%%

Column: Table_1.XLS-Roessler_liver_2-Gene_symbol
Caption: Roessler liver, Roessler liver 2, and Wurmbach liver, respectively (Figures 1A–D, Table 1, and **Supplementary Tables S1**)  The DEGs identified in each dataset  Click here for additional data file
Genes (1034): AASS, ABAT, ABCA6, ABCA8, ABCB4, ABCC4, ABCC6, ABCG2, ABCG5, ABHD2, ABHD6, ACAA1, ACAA2, ACACA, ACACB, ACADL, ACADS, ACADSB, ACADVL, ACBD3, ACBD4, ACLY, ACOX2, ACP1, ACSL1, ACSL3, ACSL4, ACSL5, ACSM3, ACSM5, ACTL6A, ACY1, ADAM9, ADAMTSL2, ADAMTSL3, ADCY1, ADGRA3, ADGRG6, ADH1A, ADH1B, ADH6, ADI1, ADIRF, ADNP, ADRA1A, ADSL, ADSS2, AFM, AFP, AGFG1, AGL, AGO2, AGXT, AIDA, AKR1B10, AKR1C3, AKR1C4, AKR1D1, AKR7A3, ALAS1, ALB, ALDH1B1, ALDH1L1, ALDH2, ALDH4A1, ALDH5A1, ALDH6A1, ALDH8A1, ALDOA, ALDOB, AMACR, ANGPTL3, ANGPTL4, ANK3, ANO1, ANP32E, ANXA10, ANXA2, AOX1, APCS, APOA1, APOC3, APOC4, APOF, AQP3, AQP9, AR, ARG1, ARMC1, ASGR1, ASL, ASNS, ASPA, ASPH, ASPM, ASPN, ASS1, ATAD2, ATF5, ATIC, ATP1B3, ATP6V1C1, AURKA, AUTS2, AZGP1, AZIN1, BAAT, BAG2, BBOX1, BCHE, BCKDHB, BDH1, BDH2, BGN, BHMT, BHMT2, BIRC5, BLVRA, BOP1, BTBD3, BTG3, BUB1B, BUB3, C1QTNF1, C1R, C1RL, C1S, C4BPA, C5orf22, C6, C7, C8A, C8B, C8orf33, C9, CA12, CA2, CA5A, CACYBP, CAMSAP2, CANT1, CANX, CAP2, CAPG, CAPN3, CAT, CBR4, CBS, CBX1, CCL16, CCL19, CCL20, CCL21, CCN1, CCNA2, CCNB1, CCNB2, CCNE2, CCT2, CCT3, CCT5, CCT6A, CD14, CD163, CD1D, CD302, CD4, CD5L, CD81, CDA, CDC123, CDC14B, CDC20, CDC23, CDC37L1, CDC7, CDHR2, CDHR5, CDK1, CDK4, CDK7, CDKN2A, CDKN2C, CDKN3, CDO1, CENPA, CENPF, CENPU, CES1, CES2, CETP, CFHR4, CFI, CFP, CFTR, CHD1L, CHD7, CHRD, CHST4, CIDEB, CKAP2, CKAP4, CKAP5, CKLF, CKS1B, CKS2, CLEC1B, CLEC4M, CLGN, CLIC1, CLN3, CLU, CNIH4, CNPY2, COBLL1, COCH, COG2, COG5, COL15A1, COL1A2, COL2A1, COL4A1, COL4A2, COL5A2, COL6A1, COL6A2, COLEC11, COMT, CP, CPD, CPEB3, CPN1, CPN2, CPS1, CPSF6, CPT2, CRHBP, CRISPLD2, CRYL1, CSAD, CSE1L, CSTB, CTH, CTSA, CTSO, CUX2, CXCL12, CXCL14, CXCL2, CYFIP2, CYP1A1, CYP1A2, CYP26A1, CYP2A6, CYP2B6, CYP2C18, CYP2C19, CYP2C8, CYP2C9, CYP2D6, CYP2E1, CYP2J2, CYP39A1, CYP3A4, CYP3A43, CYP3A5, CYP3A7, CYP4A11, CYP4F12, CYP4F2, CYP4F3, DAO, DAP3, DBF4, DCN, DCXR, DDX39A, DEFB1, DEK, DESI2, DHODH, DHRS1, DHTKD1, DIO1, DKC1, DKK1, DLG5, DLGAP5, DLK1, DMD, DNAJC12, DNAJC2, DNAJC6, DNAJC9, DNASE1L3, DNMT1, DPT, DPYS, DR1, DTL, DTYMK, DUSP1, DUSP12, DUSP6, E2F3, ECHDC2, ECHDC3, ECHS1, ECM1, ECM2, ECT2, EDNRB, EEF1E1, EFHD1, EGR1, EHHADH, EIF5, ELOC, ELOVL2, EMC2, ENAH, ENO1, ENO3, ENPEP, ENPP2, ENPP4, ENTPD5, EPB41L4B, EPHX2, EPRS1, ESR1, ETFDH, ETNPPL, ETS2, EXPH5, EZH2, F11, F12, F9, FABP1, FADS1, FAH, FAHD2A, FAM13A, FAM149A, FAM50A, FANCI, FAXDC2, FBL, FBLN5, FBP1, FCGR2B, FCN2, FCN3, FDPS, FEN1, FETUB, FGA, FGB, FGFR2, FKBP11, FMO2, FMO3, FMO4, FOLH1, FOS, FOSB, FOXM1, FOXO1, FST, FTCD, FXYD1, FYN, G0S2, G6PC1, G6PD, GABARAPL1, GABRE, GADD45A, GADD45B, GBA3, GBP2, GCDH, GCGR, GCH1, GCKR, GGPS1, GGT5, GHR, GINS1, GJA1, GK, GLRX3, GLS, GLS2, GLYAT, GM2A, GMFB, GMNN, GMPS, GNE, GNMT, GNPAT, GNS, GOLM1, GOLPH3L, GOLT1B, GOT2, GPC3, GPD1, GPLD1, GPM6A, GRAMD1C, GREM2, GRHPR, GSTA1, GSTA4, GSTM2, GSTZ1, GTPBP4, GYG1, GYS2, H2AX, H2AZ1, H2AZ2, HAAO, HABP2, HADH, HAGH, HAL, HAMP, HAO1, HAO2, HAT1, HBA1, HBA2, HBB, HDAC6, HEATR1, HELLS, HEY1, HGD, HGF, HGFAC, HIC2, HJURP, HLA-C, HLF, HLTF, HMGA1, HMGB2, HMGCL, HMGCS2, HMGN4, HMMR, HNRNPR, HOMER1, HP, HPD, HPGD, HPR, HPX, HRG, HS2ST1, HSD11B1, HSD17B2, HSD17B6, HSP90AB1, HSPA13, HSPA14, HSPA4, HSPH1, HYAL1, ID1, ID2, ID4, IDI1, IER2, IFITM1, IGF1, IGF2BP2, IGF2BP3, IGFALS, IGFBP1, IGFBP3, IGFBP4, IGL, IGSF3, IL1RAP, ILF2, ILF3, IMPDH2, INAVA, INTS7, INTS8, IRAK1, IRF8, ISG20L2, ITGA6, ITGB1BP1, ITGB3BP, ITIH1, ITIH4, IVD, JCHAIN, JPT1, JUNB, KAZN, KCNJ8, KCNN2, KDELR3, KDM5B, KDM8, KHDC4, KHK, KIF20A, KIF2C, KIF4A, KLF9, KLHL2, KLHL23, KLKB1, KMO, KNTC1, KPNA2, KYNU, LAGE3, LAMC1, LANCL1, LAPTM4B, LBR, LCAT, LCN2, LECT2, LEPR, LGALS3, LGALS8, LGR5, LHX2, LIME1, LIPC, LIPG, LMNA, LONP2, LPA, LPCAT1, LPGAT1, LRRC1, LRRC59, LSM4, LUM, LY6E, LYRM4, LYVE1, MACROD1, MAD2L1, MAGEA3, MAGEA6, MAGED4B, MAGI1, MAN1C1, MAP4K4, MAPK1, MAPK9, MAPRE1, MARCKS, MARCO, MASP2, MAT1A, MBL2, MCM2, MCM3, MCM4, MCM5, MCM6, MCM7, MDK, ME1, MELK, MEP1A, METTL5, MFAP3L, MGLL, MID1IP1, MKI67, MMD, MME, MMP12, MMP9, MMUT, MOB4, MOSPD1, MPC1, MPDZ, MPZL1, MRC1, MRPL13, MRPL42, MRPL9, MRPS17, MS4A6A, MSH2, MSRA, MST1, MT1E, MT1F, MT1G, MT1H, MT1HL1, MT1M, MT1X, MT2A, MTHFD1, MTR, MTTP, MUC13, MXRA5, MYLK, MYO10, MYO5C, N4BP2L1, NAAA, NAP1L1, NAT1, NAT2, NCAPG, NDC80, NDRG1, NDRG2, NEB, NECAB3, NEDD4L, NEK2, NEK7, NELFE, NEU1, NME1, NMRK1, NNMT, NOL7, NOP56, NPC1, NPC1L1, NPM1, NPY1R, NQO1, NR0B2, NR1I2, NR1I3, NR3C2, NR4A1, NR4A2, NRAS, NSD2, NSUN6, NT5DC2, NTAQ1, NUP107, NUP133, NUP155, NUP205, NUP37, NUSAP1, OAT, ODC1, OGDHL, OLA1, OLFML3, ORMDL2, OTC, P4HA2, PAIP1, PAMR1, PARP1, PARP12, PBK, PBLD, PCK1, PCK2, PCLAF, PCNA, PCOLCE, PCOLCE2, PCSK6, PDCD2, PDGFA, PDGFC, PDGFRA, PDIA6, PDK4, PDLIM5, PDZK1IP1, PEA15, PEG10, PEMT, PER1, PFDN4, PFKFB1, PGM1, PHGDH, PHLDA1, PHLDA2, PIGC, PIK3R1, PIPOX, PIR, PKM, PLAAT3, PLAC8, PLCB1, PLEKHF2, PLG, PLGLB2, PLIN1, PLP2, PLPP3, PLPPR1, PLSCR4, PLVAP, PLXNC1, PNMA1, PNO1, PODXL, POGK, POLE2, POLR2K, POLR3C, PON1, PON3, PPARGC1A, PPP1R1A, PRC1, PRCC, PRELID3B, PRELP, PRG4, PRIM1, PRKAG2, PRKDC, PRMT3, PROC, PRODH, PRODH2, PROZ, PRP4K, PSD3, PSMB4, PSMD10, PSMD14, PSMD4, PSME3, PSPH, PTGIS, PTH1R, PTTG1, PUS7, PXMP2, PZP, QDPR, RAB17, RAB26, RAB29, RABIF, RACGAP1, RAD21, RAD51AP1, RALA, RAN, RAP2A, RBBP8, RBCK1, RBL2, RBM12, RBM3, RBM34, RBP1, RCAN1, RCL1, RCN2, RDH16, RDH5, REG3A, RETREG1, RFC1, RFC3, RFC4, RFX5, RGN, RGS5, RHEB, RHOB, RIDA, RMI1, RND3, RNF125, RNF187, ROBO1, RORA, RPN2, RPS21, RPS6KC1, RRAGD, RRM1, RRM2, RRP15, RRS1, RUNDC3B, S100A10, S100P, SAA1, SAA4, SAC3D1, SAE1, SARDH, SATB1, SCAMP3, SCNM1, SCP2, SCRIB, SDF2L1, SDS, SEC14L2, SEC23B, SELENBP1, SERPINA10, SERPINA4, SERPINB1, SERPINC1, SERPINE1, SERPINF2, SERPING1, SERPINI1, SF3B4, SFN, SGCE, SH3YL1, SHBG, SHMT1, SIGIRR, SIK1, SINHCAF, SKAP1, SLBP, SLC10A1, SLC12A4, SLC16A2, SLC16A4, SLC17A2, SLC17A3, SLC1A1, SLC1A2, SLC1A4, SLC22A1, SLC22A7, SLC23A2, SLC25A15, SLC27A2, SLC27A5, SLC28A1, SLC2A2, SLC35D1, SLC37A4, SLC38A2, SLC38A4, SLC38A6, SLC46A3, SLC47A1, SLC4A4, SLC6A12, SLC6A13, SLC6A16, SLC6A8, SLC7A1, SLCO1B1, SLCO1B3, SLCO2B1, SMAD6, SMARCA4, SMARCC1, SMC3, SMC4, SMYD3, SNRPB, SNRPD1, SNRPD2, SNRPE, SOBP, SOCS2, SORBS2, SORD, SORL1, SOX4, SOX5, SOX9, SPAG5, SPARC, SPATA6L, SPINK1, SPON2, SPP1, SPP2, SQLE, SQSTM1, SRD5A1, SRD5A2, SRI, SRPX, SSR1, SSR2, SSX1, ST3GAL6, STAB1, STAB2, STAM, STARD5, STEAP3, STIP1, STK17A, STK39, STMN1, SUB1, SUCO, SULT1A1, SULT1A2, SULT1C2, SULT1E1, SULT2A1, SUZ12, SYNCRIP, SYNE1, SYNJ2, SYPL1, TACC3, TACSTD2, TAF9, TARBP1, TASOR, TAT, TBC1D16, TBCE, TBXA2R, TCEAL9, TCIM, TDO2, TES, TF, TFPI, TFR2, TFRC, TKFC, TKT, TM4SF1, TMCO1, TMED3, TMEM106C, TMEM131L, TMEM38B, TMEM45A, TMEM47, TMEM97, TMPO, TNS2, TNXB, TOMM20, TOP2A, TOPBP1, TOX3, TP53BP2, TP53I3, TPD52, TPD52L1, TPGS2, TPRKB, TPX2, TRIB1, TRIM22, TRIM24, TRIM37, TRIP13, TSC22D3, TSKU, TTC13, TTC38, TTK, TTR, TUBA1B, TUBA1C, TUBB2A, TUBG1, TUFT1, TXNDC9, TXNIP, TXNRD1, TYMS, UBA2, UBAP2L, UBD, UBE2Q1, UBR5, UCHL5, UCK2, UGT1A4, UGT1A6, UGT2B15, UGT2B28, UPB1, USP1, UTP18, UTP25, UXS1, VBP1, VCAN, VIL1, VIPR1, VNN1, VNN2, VPS45, VPS72, VRK1, VSIG4, WASHC5, WDR12, XDH, XPOT, YWHAB, YWHAH, YWHAZ, ZBTB16, ZBTB20, ZC3H13, ZCCHC24, ZFP36, ZGPAT, ZWINT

%%

◆ What you are asked to do: Copy out each line of the material above, word for word, from the first down to the line containing "Caption: Roessler liver, Roessler". Add nothing.

◆ Response area:
Column: Table_1.XLS-Roessler_liver_2-Gene_symbol
Caption: Roessler liver, Roessler liver 2, and Wurmbach liver, respectively (Figures 1A–D, Table 1, and **Supplementary Tables S1**)  The DEGs identified in each dataset  Click here for additional data file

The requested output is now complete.